Why I support faculty through the IAH
April 6, 2018 | Allison Burnett Smith
When I think about my favorite professors at Carolina, these names immediately come to mind: Kimball King (English), Frank Daniels (French), John Bittner (Communication), Paul Ferguson (Communication), and Bill Balthrop (Communication). These professors opened my mind in ways that I never expected, and oftentimes I studied from textbooks that they wrote. They helped me develop into a humanist, a “thinking woman’s woman,” and the experience of learning from them has served me well throughout my personal life and professional career.
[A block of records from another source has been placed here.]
## Genes
103068403: histone H2B [K11252]
GNGT1 (103068413): guanine nucleotide-binding protein G(T) subunit gamma-T1 [K04548]
103068676: histone H2B [K11252]
GNG11 (103068686): guanine nucleotide-binding protein G(I)/G(S)/G(O) subunit gamma-11 [K04546]
NRAS (103068734): GTPase NRas [K07828]
GNG2 (103068747): guanine nucleotide-binding protein G(I)/G(S)/G(O) subunit gamma-2 [K07826]
HDAC9 (103068824): histone deacetylase 9-like isoform X1 [K11409; EC 3.5.1.98]
ATF6B (103069101): cyclic AMP-dependent transcription factor ATF-6 beta isoform X1 [K09049]
HDAC11 (103069141): histone deacetylase 11 [K11418; EC 3.5.1.98]
GNB1 (103069235): guanine nucleotide-binding protein G(I)/G(S)/G(T) subunit beta-1 isoform X1 [K04536]
103069308: histone H3 [K11253]
103069500: guanine nucleotide-binding protein G(I)/G(S)/G(O) subunit gamma-5 [K04542]
103069787: BDNF/NT-3 growth factors receptor-like isoform X1 [K04360; EC 2.7.10.1]
HDAC1 (103070161): histone deacetylase 1 isoform X1 [K06067; EC 3.5.1.98]
MAPK1 (103070260): mitogen-activated protein kinase 1 isoform X1 [K04371; EC 2.7.11.24]
HDAC2 (103070274): histone deacetylase 2 [K06067; EC 3.5.1.98]
103070340: histone H2B [K11252]
HDAC5 (103070550): histone deacetylase 5 isoform X1 [K11406; EC 3.5.1.98]
H2AC13 (103070598): histone H2A [K11251]
PDYN (103070672): proenkephalin-B [K15840]
103070776: histone H3 [K11253]
103070885: histone H2A [K11251]
103071163: histone H2B [K11252]
103071198: histone H2A [K11251]
103071433: histone H3 [K11253]
CREB3L2 (103071696): cyclic AMP-responsive element-binding protein 3-like protein 2 [K09048]
103071706: histone H2A [K11251]
H3-3A (103071935): histone H3 [K11253]
H2BC15 (103071989): histone H2B [K11252]
GNB2 (103072092): guanine nucleotide-binding protein G(I)/G(S)/G(T) subunit beta-2 [K04537]
CALML4 (103072156): LOW QUALITY PROTEIN: calmodulin-like protein 4 [K02183]
103072537: histone H2A [K11251]
PPP1CC (103072994): serine/threonine-protein phosphatase PP1-gamma catalytic subunit [K06269; EC 3.1.3.16]
103073360: histone H3 [K11253]
PPP1R1B (103073535): protein phosphatase 1 regulatory subunit 1B [K15494]
NPY (103073628): pro-neuropeptide Y [K05232]
H2AC17 (103073637): histone H2A [K11251]
103073911: histone H2B [K11252]
103074048: histone H4 [K11254]
PRKACA (103074112): cAMP-dependent protein kinase catalytic subunit alpha isoform X1 [K04345; EC 2.7.11.11]
FOSB (103074332): protein fosB isoform X1 [K09029]
PPP1CA (103074387): serine/threonine-protein phosphatase PP1-alpha catalytic subunit isoform X1 [K06269; EC 3.1.3.16]
103074541: LOW QUALITY PROTEIN: calmodulin-like protein 1-like [K02183]
HDAC6 (103074668): histone deacetylase 6 [K11407; EC 3.5.1.98]
103074679: histone H2B [K11252]
CALML5 (103074817): calmodulin-like protein 5 [K02183]
SHC1 (103074885): SHC-transforming protein 1 isoform X1 [K06279]
103074978: histone H4 [K11254]
PKIA (103074989): cAMP-dependent protein kinase inhibitor alpha isoform X1 [K15985]
SLC18A2 (103075046): synaptic vesicular amine transporter [K08155]
SLC29A3 (103075068): equilibrative nucleoside transporter 3 [K15014]
CAMKK1 (103075277): calcium/calmodulin-dependent protein kinase kinase 1 [K00908; EC 2.7.11.17]
103075492: guanine nucleotide-binding protein G(I)/G(S)/G(O) subunit gamma-5 [K04542]
MAPK3 (103075543): mitogen-activated protein kinase 3 [K04371; EC 2.7.11.24]
GNG3 (103075748): guanine nucleotide-binding protein G(I)/G(S)/G(O) subunit gamma-3 [K04540]
CREB1 (103075978): cyclic AMP-responsive element-binding protein 1 [K05870]
HRAS (103076043): GTPase HRas isoform X1 [K02833]
103076354: histone H4 [K11254]
MAOB (103076372): amine oxidase [flavin-containing] B [K00274; EC 1.4.3.4]
103076424: histone H3 [K11253]
H3-3B (103076444): histone H3 [K11253]
103076624: histone H2B [K11252]
MAOA (103076637): amine oxidase [flavin-containing] A [K00274; EC 1.4.3.4]
ADORA2A (103076694): adenosine receptor A2a [K04266]
SLC29A2 (103076737): equilibrative nucleoside transporter 2 [K15014]
GRIN2D (103076743): glutamate receptor ionotropic, NMDA 2D [K05212]
HAT1 (103076829): histone acetyltransferase type B catalytic subunit isoform X1 [K11303; EC 2.3.1.48]
103076894: histone H2B [K11252]
103077170: histone H2A [K11251]
GNG13 (103077256): guanine nucleotide-binding protein G(I)/G(S)/G(O) subunit gamma-13 [K04547]
GNAI2 (103077308): LOW QUALITY PROTEIN: guanine nucleotide-binding protein G(i) subunit alpha-2 [K04630]
103077443: histone H2A [K11251]
PRKACB (103077464): cAMP-dependent protein kinase catalytic subunit beta [K04345; EC 2.7.11.11]
KRAS (103077579): GTPase KRas [K07827]
DRD1 (103077666): D(1A) dopamine receptor [K04144]
103077708: histone H3 [K11253]
HDAC10 (103077804): histone deacetylase 10 [K18671; EC 3.5.1.98]
ADORA2B (103078017): adenosine receptor A2b [K04267]
SHC3 (103078122): SHC-transforming protein 3 [K17448]
HDAC8 (103078231): histone deacetylase 8-like isoform X1 [K11405; EC 3.5.1.98]
H2BC5 (103078258): histone H2B [K11252]
H2AC6 (103078828): histone H2A [K11251]
103079101: histone H2B [K11252]
GRIN3A (103079120): glutamate receptor ionotropic, NMDA 3A [K05213]
SOS1 (103079242): son of sevenless homolog 1 [K03099]
BRAF (103079256): serine/threonine-protein kinase B-raf [K04365; EC 2.7.11.1]
MACROH2A1 (103079324): histone H2A [K11251]
HDAC4 (103079661): LOW QUALITY PROTEIN: histone deacetylase 4 [K11406; EC 3.5.1.98]
GRB2 (103079766): growth factor receptor-bound protein 2 isoform X1 [K04364]
103079884: histone H2A [K11251]
HDAC7 (103079886): histone deacetylase 7 isoform X1 [K11408; EC 3.5.1.98]
CALML6 (103079915): calmodulin-like protein 6 [K02183]
H2AZ2 (103079983): histone H2A [K11251]
103080157: histone H2B [K11252]
GNAI3 (103080185): guanine nucleotide-binding protein G(k) subunit alpha [K04630]
103080383: histone H3 [K11253]
103080427: histone H2B [K11252]
PPP1CB (103080471): serine/threonine-protein phosphatase PP1-beta catalytic subunit isoform X1 [K06269; EC 3.1.3.16]
CRH (103080538): corticoliberin [K05256]
DDC (103080634): aromatic-L-amino-acid decarboxylase [K01593; EC 4.1.1.28, 4.1.1.105]
103080666: histone H2B [K11252]
H2AJ (103080676): histone H2A [K11251]
H2AC18 (103080710): histone H2A [K11251]
CALM1 (103080762): calmodulin isoform X1 [K02183]
H2AC4 (103080928): histone H2A [K11251]
H4C16 (103080941): histone H4 [K11254]
H4C14 (103080975): histone H4 [K11254]
SOS2 (103081084): son of sevenless homolog 2-like [K03099]
CAMK4 (103081119): calcium/calmodulin-dependent protein kinase type IV [K05869; EC 2.7.11.17]
103081210: histone H3 [K11253]
103081255: histone H2B [K11252]
GNAI1 (103081367): guanine nucleotide-binding protein G(i) subunit alpha-1 isoform X1 [K04630]
103081391: histone H3 [K11253]
H4C1 (103081667): histone H4 [K11254]
103081704: histone H2B [K11252]
CREB5 (103081811): cyclic AMP-responsive element-binding protein 5 isoform X1 [K09047]
H3C1 (103081931): histone H3 [K11253]
103081970: histone H2A [K11251]
HDAC3 (103082097): histone deacetylase 3 [K11404; EC 3.5.1.98]
GRIN2B (103082207): glutamate receptor ionotropic, NMDA 2B [K05210]
103082240: histone H2A [K11251]
103082659: histone H4 [K11254]
MAP2K1 (103082805): dual specificity mitogen-activated protein kinase kinase 1 isoform X1 [K04368; EC 2.7.12.2]
GNG4 (103082839): guanine nucleotide-binding protein G(I)/G(S)/G(O) subunit gamma-4 [K04541]
103082925: histone H2B [K11252]
103083197: histone H2A [K11251]
ATF4 (103083306): cyclic AMP-dependent transcription factor ATF-4 [K04374]
MACROH2A2 (103083673): histone H2A [K11251]
SLC18A1 (103084206): chromaffin granule amine transporter [K08155]
GNB4 (103084472): guanine nucleotide-binding protein subunit beta-4 [K04538]
H2AX (103084962): histone H2A [K11251]
BDNF (103085069): brain-derived neurotrophic factor isoform X1 [K04355]
GRIN1 (103085162): glutamate receptor ionotropic, NMDA 1 isoform X1 [K05208]
103085385: guanine nucleotide-binding protein G(s) subunit alpha [K04632]
CREB3L4 (103085711): cyclic AMP-responsive element-binding protein 3-like protein 4 isoform X1 [K09048]
103085965: histone H2B [K11252]
TH (103086024): tyrosine 3-monooxygenase [K00501; EC 1.14.16.2]
103086084: LOW QUALITY PROTEIN: serine/threonine-protein phosphatase PP1-gamma catalytic subunit B-like [K06269; EC 3.1.3.16]
CREB3 (103086171): cyclic AMP-responsive element-binding protein 3 isoform X1 [K09048]
103086246: histone H2A [K11251]
GRIN3B (103086377): glutamate receptor ionotropic, NMDA 3B [K05214]
GRIN2C (103086451): glutamate receptor ionotropic, NMDA 2C [K05211]
H4C9 (103086526): histone H4 [K11254]
103086798: histone H2B [K11252]
CREB3L1 (103087008): cyclic AMP-responsive element-binding protein 3-like protein 1 [K09048]
103087068: histone H2A [K11251]
CALM2 (103087479): calmodulin [K02183]
SLC6A3 (103087626): sodium-dependent dopamine transporter [K05036]
RAF1 (103087933): RAF proto-oncogene serine/threonine-protein kinase isoform X1 [K04366; EC 2.7.11.1]
103088169: histone H2B [K11252]
103088445: histone H2A [K11251]
SHC2 (103088833): SHC-transforming protein 2 [K17447]
SHC4 (103088900): SHC-transforming protein 4 isoform X1 [K17449]
GNB5 (103088923): guanine nucleotide-binding protein subunit beta-5 isoform X1 [K04539]
GNAS (103089051): guanine nucleotide-binding protein G(s) subunit alpha isoforms XLas-like [K04632]
ATF2 (103089070): cyclic AMP-dependent transcription factor ATF-2 isoform X1 [K04450]
103089247: histone H4 [K11254]
H2AZ1 (103089645): histone H2A [K11251]
103089724: guanine nucleotide-binding protein G(T) subunit gamma-T1 [K04548]
GNG10 (103089745): guanine nucleotide-binding protein G(I)/G(S)/G(O) subunit gamma-10 [K04545]
GNB3 (103089752): guanine nucleotide-binding protein G(I)/G(S)/G(T) subunit beta-3 [K07825]
103089763: histone H3 [K11253]
ARAF (103090018): serine/threonine-protein kinase A-Raf isoform X1 [K08845; EC 2.7.11.1]
CAMKK2 (103090099): calcium/calmodulin-dependent protein kinase kinase 2 isoform X1 [K07359; EC 2.7.11.17]
103090141: histone H2B [K11252]
103090400: histone H2B [K11252]
103090666: histone H2A [K11251]
GNAO1 (103091025): guanine nucleotide-binding protein G(o) subunit alpha isoform X1 [K04534]
CREB3L3 (103091030): cyclic AMP-responsive element-binding protein 3-like protein 3 isoform X1 [K09048]
GNG8 (103091114): guanine nucleotide-binding protein G(I)/G(S)/G(O) subunit gamma-8 [K04544]
ADCY5 (103091169): adenylate cyclase type 5 isoform X1 [K08045; EC 4.6.1.1]
DRD2 (103091269): D(2) dopamine receptor isoform X1 [K04145]
SLC29A1 (103091573): equilibrative nucleoside transporter 1 [K15014]
CALM3 (103091655): calmodulin [K02183]
GRIN2A (103091670): glutamate receptor ionotropic, NMDA 2A [K05209]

The Institute for the Arts and Humanities (IAH) was created while I was a student at Carolina, but I didn’t learn about it until after graduation. That is not surprising, since it is a faculty support organization, and students have very little, if any, interaction with the Institute or Hyde Hall during their undergraduate experience. Without knowing it, they are being taught by faculty who are at the top of their field due to IAH support.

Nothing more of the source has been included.